In fact, her sale horses often accompany Sullivan to show jumping competitions. She gets double exposure for her business because people see her skills as a rider and competitor, which can lead to people wanting to train with her, and they see her sale horses in person rather than on the Internet.
Sullivan also encourages her students to compete and they do so by starting out at local schooling shows. There’s no pressure and students get their feet wet and hone their skills before moving on to rated shows, which adhere to strict rules established by the national and international riding associations.
A Special place
Sullivan created an atmosphere at Downtown Equestrian Center that also attracts and retains advanced riders. “The majority of my clients are in it because they’re motivated by competing; it’s not just a backyard sport. Riding is the very last thing they’ll give up in tough times.”
Annita O’Connor has ridden for 31 years, yet still takes lessons from Sullivan and describes her as a natural leader and a wonderful person. ”She instills the kind of confidence and courage in her riders that helps us do more than we think we can because she knows we can do it. As a business woman, Shannon promotes the kind of culture and atmosphere that anyone would want to be part of,” O’Connor said.
You’ll consistently hear veteran riders praise Sullivan for placing the welfare of the horses ahead of riding and insisting on the same level of respect from anyone who boards or takes lessons with her, regardless of their age.
You will also hear stories about how Sullivan dropped everything to rush a boarder’s sick horse to the veterinary hospital at the University of Illinois in Champaign, a two hour drive, and stay until the situation stabilizes and then refuse to accept money for her gas or time.
There is perhaps no better example of Sullivan’s love and concern for the horse than her efforts to save and rehabilitate abused and neglected animals of which there are thousands. “I can only afford to have one rescue horse at a time, but it’s such a good feeling to help at least one,” she says.

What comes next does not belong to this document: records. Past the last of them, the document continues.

Organism: Mus musculus (translated from human by orthology)

Regulation collected from pathway and interaction resources:
Signalling regulators without a cited paper, each acts on [this gene product]: Aurkb, Cdk1, Cdk2 [HPRD, PhosphoSite, iPTMnet, phosphoELM]
E2f4 (Transcription factor E2F4) regulates transcription of [this gene product] [HTRIdb; PMID 17531812]
Phosphorylation at Ser18 by Aurkb [HPRD, PhosphoSite, phosphoELM]
Phosphorylation at Ser22 by Aurkb [HPRD, PhosphoSite, phosphoELM]
Phosphorylation at Thr29 by Cdk1 [HPRD, PhosphoSite, phosphoELM]; Cdk2 [HPRD, PhosphoSite, phosphoELM]

Target: Hmgn5
Identifier: Q9JL35
Protein name: High mobility group nucleosome-binding domain-containing protein 5
LPERR10G14500 targets (part 3 of 3)
Leersia perrieri, PlantRegMap

Method: promoter motif matches that lie in conserved elements or pass the FunTFBS conservation filter

Targets with a motif in a conserved element, continued:
LPERR04G00050 LPERR04G00280 LPERR04G00290 LPERR04G00330 LPERR04G00450 LPERR04G00510 LPERR04G00700 LPERR04G00780 LPERR04G00820 LPERR04G01360 LPERR04G02090 LPERR04G02270 LPERR04G02970 LPERR04G02980 LPERR04G03210 LPERR04G03380 LPERR04G03440 LPERR04G03610 LPERR04G03660 LPERR04G03900 LPERR04G04450 LPERR04G04790 LPERR04G04810 LPERR04G04920 LPERR04G05120
LPERR04G05180 LPERR04G05460 LPERR04G05750 LPERR04G06530 LPERR04G06590 LPERR04G06890 LPERR04G06950 LPERR04G06970 LPERR04G07160 LPERR04G07180 LPERR04G07190 LPERR04G07200 LPERR04G07310 LPERR04G07330 LPERR04G07370 LPERR04G07550 LPERR04G07670 LPERR04G08110 LPERR04G08240 LPERR04G08250 LPERR04G08280 LPERR04G08290 LPERR04G08300 LPERR04G08320 LPERR04G08390
LPERR04G08430 LPERR04G08580 LPERR04G08620 LPERR04G08680 LPERR04G08700 LPERR04G08820 LPERR04G08840 LPERR04G08870 LPERR04G08920 LPERR04G09000 LPERR04G09380 LPERR04G09480 LPERR04G09610 LPERR04G09740 LPERR04G09760 LPERR04G09770 LPERR04G09800 LPERR04G09920 LPERR04G09930 LPERR04G09940 LPERR04G10220 LPERR04G10340 LPERR04G10350 LPERR04G10500 LPERR04G10600
LPERR04G10720 LPERR04G10890 LPERR04G10980 LPERR04G11020 LPERR04G11040 LPERR04G11100 LPERR04G11160 LPERR04G11220 LPERR04G11380 LPERR04G11420 LPERR04G11520 LPERR04G11660 LPERR04G11670 LPERR04G11720 LPERR04G11780 LPERR04G11850 LPERR04G11890 LPERR04G11910 LPERR04G11970 LPERR04G12130 LPERR04G12190 LPERR04G12410 LPERR04G12510 LPERR04G12530 LPERR04G12550
LPERR04G12570 LPERR04G12580 LPERR04G12700 LPERR04G12850 LPERR04G12910 LPERR04G13030 LPERR04G13110 LPERR04G13230 LPERR04G13240 LPERR04G13320 LPERR04G13590 LPERR04G13660 LPERR04G13860 LPERR04G13890 LPERR04G14100 LPERR04G14140 LPERR04G14420 LPERR04G14480 LPERR04G14630 LPERR04G14700 LPERR04G14800 LPERR04G14810 LPERR04G15150 LPERR04G15190 LPERR04G15260
LPERR04G15320 LPERR04G15450 LPERR04G15550 LPERR04G15660 LPERR04G15760 LPERR04G15900 LPERR04G15920 LPERR04G15960 LPERR04G16060 LPERR04G16190 LPERR04G16210 LPERR04G16280 LPERR04G16410 LPERR04G16460 LPERR04G16590 LPERR04G16610 LPERR04G16680 LPERR04G16720 LPERR04G16740 LPERR04G16860 LPERR04G16960 LPERR04G17030 LPERR04G17110 LPERR04G17120 LPERR04G17260
LPERR04G17300 LPERR04G17580 LPERR04G17680 LPERR04G17780 LPERR04G17830 LPERR04G17880 LPERR04G17910 LPERR04G17950 LPERR04G17970 LPERR04G18010 LPERR04G18040 LPERR04G18320 LPERR04G18400 LPERR04G18450 LPERR04G18490 LPERR04G18620 LPERR04G18630 LPERR04G18810 LPERR04G18830 LPERR04G18840 LPERR04G18870 LPERR04G18890 LPERR04G18920 LPERR04G19160 LPERR04G19200
LPERR04G19210 LPERR04G19230 LPERR04G19280 LPERR04G19310 LPERR04G19320 LPERR04G19350 LPERR04G19420 LPERR04G19570 LPERR04G19630 LPERR04G19670 LPERR04G19710 LPERR04G19880 LPERR04G20090 LPERR04G20110 LPERR04G20120 LPERR04G20250 LPERR04G20290 LPERR04G20330 LPERR04G20470 LPERR04G20660 LPERR04G20670 LPERR04G20850 LPERR04G20870 LPERR04G20910 LPERR04G21100
LPERR04G21230 LPERR04G21410 LPERR04G21450 LPERR04G21500 LPERR04G21520 LPERR04G21820 LPERR04G21970 LPERR04G22240 LPERR04G22250 LPERR04G22310 LPERR04G22330 LPERR04G22390 LPERR04G22410 LPERR04G22450 LPERR04G22620 LPERR04G22660 LPERR04G22790 LPERR04G22820 LPERR04G22850 LPERR04G22900 LPERR04G22920 LPERR04G23130 LPERR04G23160 LPERR04G23300 LPERR04G23330
LPERR04G23580 LPERR04G23590 LPERR04G23650 LPERR04G23670 LPERR04G23750 LPERR04G23840 LPERR04G23850 LPERR04G23890 LPERR04G23950 LPERR04G24020 LPERR04G24180 LPERR04G24280 LPERR04G24420 LPERR04G24500 LPERR04G24590 LPERR04G24620 LPERR04G24660 LPERR04G24680 LPERR04G24900 LPERR04G25100 LPERR04G25190 LPERR04G25450 LPERR04G25570 LPERR04G25780 LPERR04G25810
LPERR04G25880 LPERR04G26200 LPERR04G26390 LPERR05G00070 LPERR05G00130 LPERR05G00140 LPERR05G00170 LPERR05G00210 LPERR05G00340 LPERR05G00920 LPERR05G00940 LPERR05G00960 LPERR05G01010 LPERR05G01350 LPERR05G01390 LPERR05G01400 LPERR05G01510 LPERR05G01550 LPERR05G01670 LPERR05G01750 LPERR05G01800 LPERR05G01870 LPERR05G01890 LPERR05G02240 LPERR05G02710
LPERR05G02800 LPERR05G02830 LPERR05G02860 LPERR05G03090 LPERR05G03110 LPERR05G03170 LPERR05G03180 LPERR05G03230 LPERR05G03310 LPERR05G03420 LPERR05G03450 LPERR05G03530 LPERR05G03540 LPERR05G03550 LPERR05G03610 LPERR05G03710 LPERR05G03740 LPERR05G03920 LPERR05G03970 LPERR05G04000 LPERR05G04050 LPERR05G04140 LPERR05G04190 LPERR05G04530 LPERR05G04630
LPERR05G04690 LPERR05G04710 LPERR05G04720 LPERR05G04940 LPERR05G05110 LPERR05G05690 LPERR05G05710 LPERR05G05770 LPERR05G06300 LPERR05G06310 LPERR05G06320 LPERR05G06380 LPERR05G06540 LPERR05G06580 LPERR05G06730 LPERR05G06890 LPERR05G07120 LPERR05G07410 LPERR05G07720 LPERR05G07840 LPERR05G07860 LPERR05G07870 LPERR05G07890 LPERR05G07980 LPERR05G08600
LPERR05G08680 LPERR05G08710 LPERR05G08720 LPERR05G08970 LPERR05G09060 LPERR05G09210 LPERR05G09390 LPERR05G09410 LPERR05G09420 LPERR05G09710 LPERR05G10000 LPERR05G10020 LPERR05G10120 LPERR05G10280 LPERR05G10290 LPERR05G10400 LPERR05G10460 LPERR05G10510 LPERR05G10670 LPERR05G10710 LPERR05G11120 LPERR05G11200 LPERR05G11220 LPERR05G11330 LPERR05G11510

Her only criteria are that the horse has potential, that potential buyers provide a good home and that she break even on her costs.
Atlas, a beautiful paint Warmblood mare, was headed to the slaughterhouse in Canada when Sullivan snatched her in the nick of time. Atlas was emaciated and suffering from an upper respiratory infection and she was covered with hives and a rash. She was head-shy and highly distrustful of people, obvious signs of having been beaten. Within months, Atlas put on weight, dropped her guard and began to trust. Sullivan hopes to begin training her this fall.

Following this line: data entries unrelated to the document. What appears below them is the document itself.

Organism: Rattus norvegicus (translated from human by orthology)
Evidence: text mining, prediction, high-throughput screens or automatic expansion of pathway diagrams; not curated as such by hand

Text-mined or predicted regulation:
- Transcription factors without a cited paper, each regulates transcription of [this gene product]: A0A8I5ZJF5 [ReMap, DoRothEA confidence D]; Tfap2c [PAZAR, DoRothEA confidence D]

Target: A6HZM9
Identifier: A6HZM9
# Photosynthesis > photophosphorylation > photosystem II > LHC-II complex > component LHCb1/2/3

Organism: Helianthus annuus
Source: MapMan bin assignment (PLAZA 5.0)

Genes assigned to this bin (10):
HanXRQChr01g0015591, HanXRQChr03g0075231, HanXRQChr04g0117261, HanXRQChr08g0234291, HanXRQChr15g0480461, HanXRQChr15g0480471, HanXRQChr15g0480481, HanXRQChr15g0494511, HanXRQChr17g0555601, HanXRQChr17g0564341

Identifier: 1.1.1.1.1
Parent terms: is a Photosynthesis > photophosphorylation > photosystem II > LHC-II complex
rxn05187_c0: Vitamin ABC transport | H2O [cytosol_0] + ATP [cytosol_0] + Vitamin B12 [extracellular_0] → ADP [cytosol_0] + Phosphate [cytosol_0] + H+ [cytosol_0] + Vitamin B12 [cytosol_0] | several | - | Photobacterium_phosphoreum_MAG_03__testmultiplegenomes.RAST.CDS.4573 or Photobacterium_phosphoreum_MAG_03__testmultiplegenomes.RAST.CDS.2497 or Photobacterium_phosphoreum_MAG_03__testmultiplegenomes.RAST.CDS.2498 | -
rxn08213_c0: choline transport via proton symport (periplasm) | H+ [extracellular_0] + Choline [extracellular_0] ⇌ H+ [cytosol_0] + Choline [cytosol_0] | several | - | Photobacterium_phosphoreum_MAG_03__testmultiplegenomes.RAST.CDS.2017 or (Photobacterium_phosphoreum_MAG_03__testmultiplegenomes.RAST.CDS.1062 or Photobacterium_phosphoreum_MAG_03__testmultiplegenomes.RAST.CDS.4159 or Photobacterium_phosphoreum_MAG_03__testmultiplegenomes.RAST.CDS.2715 or Photobacterium_phosphoreum_MAG_03__testmultiplegenomes.RAST.CDS.1017 or Photobacterium_phosphoreum_MAG_03__testmultiplegenomes.RAST.CDS.1063) | -
rxn05197_c0: Uracil permease | H+ [extracellular_0] + Uracil [extracellular_0] ⇌ H+ [cytosol_0] + Uracil [cytosol_0] | several | 2.A.40.-.- | Photobacterium_phosphoreum_MAG_03__testmultiplegenomes.RAST.CDS.4407 or Photobacterium_phosphoreum_MAG_03__testmultiplegenomes.RAST.CDS.4407 | -
rxn10161_c0: Octadecanoate transport via proton symport | H+ [extracellular_0] + ocdca [extracellular_0] ⇌ H+ [cytosol_0] + ocdca [cytosol_0] | several | - | Photobacterium_phosphoreum_MAG_03__testmultiplegenomes.RAST.CDS.2155 or Photobacterium_phosphoreum_MAG_03__testmultiplegenomes.RAST.CDS.2758 or Photobacterium_phosphoreum_MAG_03__testmultiplegenomes.RAST.CDS.3326 or Photobacterium_phosphoreum_MAG_03__testmultiplegenomes.RAST.CDS.3324 | -
rxn10570_c0: Methanol diffusion | Methanol [extracellular_0] ⇌ Methanol [cytosol_0] | several | - | unknown gene | -
rxn05206_c0: Potassium uptake | K+ [cytosol_0] → K+ [extracellular_0] | several | 1.A.1.-.- | Photobacterium_phosphoreum_MAG_03__testmultiplegenomes.RAST.CDS.4954 | -
rxn05177_c0: thiamine transport via ABC system | H2O [cytosol_0] + ATP [cytosol_0] + Thiamin [extracellular_0] → ADP [cytosol_0] + Phosphate [cytosol_0] + H+ [cytosol_0] + Thiamin [cytosol_0] | several | 7.6.2.p | Photobacterium_phosphoreum_MAG_03__testmultiplegenomes.RAST.CDS.3953 and Photobacterium_phosphoreum_MAG_03__testmultiplegenomes.RAST.CDS.3951 and Photobacterium_phosphoreum_MAG_03__testmultiplegenomes.RAST.CDS.3952 | -
rxn09657_c0: Thiamine transporter | Thiamin [extracellular_0] + H+ [extracellular_0] ⇌ Thiamin [cytosol_0] + H+ [cytosol_0] | several | - | unknown gene | -
rxn10188_c0: Fucose 1-phosphate transport via phosphate antiport | 2 Phosphate [cytosol_0] + L-Fucose 1-phosphate [extracellular_0] ⇌ 2 Phosphate [extracellular_0] + L-Fucose 1-phosphate [cytosol_0] | several | - | Photobacterium_phosphoreum_MAG_03__testmultiplegenomes.RAST.CDS.4766 | -
rxn18486_c0: ATP phosphohydrolase (disaccharide-importing) | H2O [cytosol_0] + ATP [cytosol_0] + Chitobiose [extracellular_0] → ADP [cytosol_0] + Phosphate [cytosol_0] + H+ [cytosol_0] + Chitobiose [cytosol_0] | several | 3.6.3.18 | Photobacterium_phosphoreum_MAG_03__testmultiplegenomes.RAST.CDS.4557 or (Photobacterium_phosphoreum_MAG_03__testmultiplegenomes.RAST.CDS.1028 or Photobacterium_phosphoreum_MAG_03__testmultiplegenomes.RAST.CDS.4561) or (Photobacterium_phosphoreum_MAG_03__testmultiplegenomes.RAST.CDS.4560 or Photobacterium_phosphoreum_MAG_03__testmultiplegenomes.RAST.CDS.1027) or Photobacterium_phosphoreum_MAG_03__testmultiplegenomes.RAST.CDS.4558 or (Photobacterium_phosphoreum_MAG_03__testmultiplegenomes.RAST.CDS.1026 or Photobacterium_phosphoreum_MAG_03__testmultiplegenomes.RAST.CDS.4559) | -
rxn08070_c0: Adenosylcobalamin transport via ABC system (periplasm) | H2O [cytosol_0] + ATP [cytosol_0] + Calomide [extracellular_0] → ADP [cytosol_0] + Phosphate [cytosol_0] + H+ [cytosol_0] + Calomide [cytosol_0] | several | 3.6.3.33 | Photobacterium_phosphoreum_MAG_03__testmultiplegenomes.RAST.CDS.2497 or Photobacterium_phosphoreum_MAG_03__testmultiplegenomes.RAST.CDS.4573 or Photobacterium_phosphoreum_MAG_03__testmultiplegenomes.RAST.CDS.2498 | -
rxn08098_c0: D-alanyl-D-alanine (DalaDala) transport via ABC system (periplasm) | H2O [cytosol_0] + ATP [cytosol_0] + Ala-Ala [extracellular_0] → ADP [cytosol_0] + Phosphate [cytosol_0] + H+ [cytosol_0] + Ala-Ala [cytosol_0] | several | 3.6.3.23 | (Photobacterium_phosphoreum_MAG_03__testmultiplegenomes.RAST.CDS.2922 or Photobacterium_phosphoreum_MAG_03__testmultiplegenomes.RAST.CDS.244) or (Photobacterium_phosphoreum_MAG_03__testmultiplegenomes.RAST.CDS.708 or Photobacterium_phosphoreum_MAG_03__testmultiplegenomes.RAST.CDS.2924) or (Photobacterium_phosphoreum_MAG_03__testmultiplegenomes.RAST.CDS.2925 or Photobacterium_phosphoreum_MAG_03__testmultiplegenomes.RAST.CDS.709) | -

Polo, a grey Thoroughbred gelding, was 500 pounds underweight when Sullivan acquired him three years ago and he had clearly been abused. Mary Thompson, with 38 years of experience, regularly rides and competes with Polo working in tandem with Sullivan. “He didn’t trust anyone,” she says. “He was a basket case and basically not rideable.”

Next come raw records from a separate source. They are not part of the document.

Lipid metabolism > lipid degradation > fatty acid degradation > auxiliary degradation activities > dodecenoyl-CoA isomerase
Oryza sativa Kitaake, MapMan bin assignment (PLAZA 5.0)

Identifier: 5.7.3.5.1
Parent terms: is a Lipid metabolism > lipid degradation > fatty acid degradation > auxiliary degradation activities

Genes assigned to this bin (2):
- OsKitaake05g235600
- OsKitaake01g075000
Organism: Epilithonimonas hominis. Proteins placed by automatic annotation (unreviewed entries).

Sub-pathway: L-homocysteine from S-adenosyl-L-homocysteine
Step 1 of 1: adenosylhomocysteinase (EC 3.13.2.1). Genes: ahcY (SAMN05421793_11824, A0A1H6JZA4)
  S-adenosyl-L-homocysteine + H2O = L-homocysteine + adenosine [RHEA:21708]

Pathway: L-homocysteine biosynthesis (amino-acid biosynthesis) in Epilithonimonas hominis.
L-homocysteine biosynthesis in Epilithonimonas xixisoli

Class: Amino-acid biosynthesis. Proteins placed by automatic annotation (unreviewed entries).

Sub-pathway: L-homocysteine from S-adenosyl-L-homocysteine
Step 1 of 1: adenosylhomocysteinase (EC 3.13.2.1). Genes: ahcY (B0I22_0218, A0A4V3H2R7)
  S-adenosyl-L-homocysteine + H2O = L-homocysteine + adenosine [RHEA:21708]
Organism: Sinosporangium album. Proteins placed by automatic annotation (unreviewed entries).

Sub-pathway: L-homocysteine from S-adenosyl-L-homocysteine
Step 1 of 1: adenosylhomocysteinase (EC 3.13.2.1). Genes: ahcY (SAMN05421505_106104, A0A1G7VXK3), ahcY (SAMN05421505_106105, A0A1G7VXQ2)
  S-adenosyl-L-homocysteine + H2O = L-homocysteine + adenosine [RHEA:21708]

Pathway: L-homocysteine biosynthesis (amino-acid biosynthesis) in Sinosporangium album.
L-homocysteine biosynthesis in Roseobacter litoralis Och 149

Class: Amino-acid biosynthesis. Proteins placed by automatic annotation (unreviewed entries).

Sub-pathway: L-homocysteine from S-adenosyl-L-homocysteine
Step 1 of 1: adenosylhomocysteinase (EC 3.13.2.1). Genes: ahcY (RLO149_c041390, F7ZGB9)
  S-adenosyl-L-homocysteine + H2O = L-homocysteine + adenosine [RHEA:21708]
L-homocysteine biosynthesis in Gordonia humi

Class: Amino-acid biosynthesis. Proteins placed by automatic annotation (unreviewed entries).

Sub-pathway: L-homocysteine from S-adenosyl-L-homocysteine
Step 1 of 1: adenosylhomocysteinase (EC 3.13.2.1). Genes: ahcY (BKA16_004191, A0A840F7T4)
  S-adenosyl-L-homocysteine + H2O = L-homocysteine + adenosine [RHEA:21708]
L-homocysteine biosynthesis in Fusarium mexicanum

Class: Amino-acid biosynthesis. Proteins placed by automatic annotation (unreviewed entries).

Sub-pathway: L-homocysteine from S-adenosyl-L-homocysteine
Step 1 of 1: adenosylhomocysteinase (EC 3.13.2.1). Genes: FMEXI_14023 (A0A8H5I3J0)
  S-adenosyl-L-homocysteine + H2O = L-homocysteine + adenosine [RHEA:21708]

But Polo was transformed strictly because of Sullivan’s expertise and skill, Thompson believes. “Shannon has an uncanny ability to see clearly what’s troubling a horse and identify issues that even experienced riders can’t see.”
Purveyors of traditional hobbies fret that their markets are evaporating because of the younger generations’ fixation with the computer. Will young people abandon horseback riding and competing for Internet games? Equestrian professionals and the trade press are certainly thinking about it, but Sullivan isn’t particularly worried.
Boys are more into computers than girls, Sullivan believes, and women predominate in the English riding disciplines in America. Moreover, the sport is reaching wider audiences through increased television coverage of the Olympics and other equestrian venues.
But the bottom line for Sullivan with respect to what the future holds is this: “Little girls will always fall in love with horses because it’s in their DNA.” If so, then there will always be a need for people like Sullivan to connect little girls with their dreams.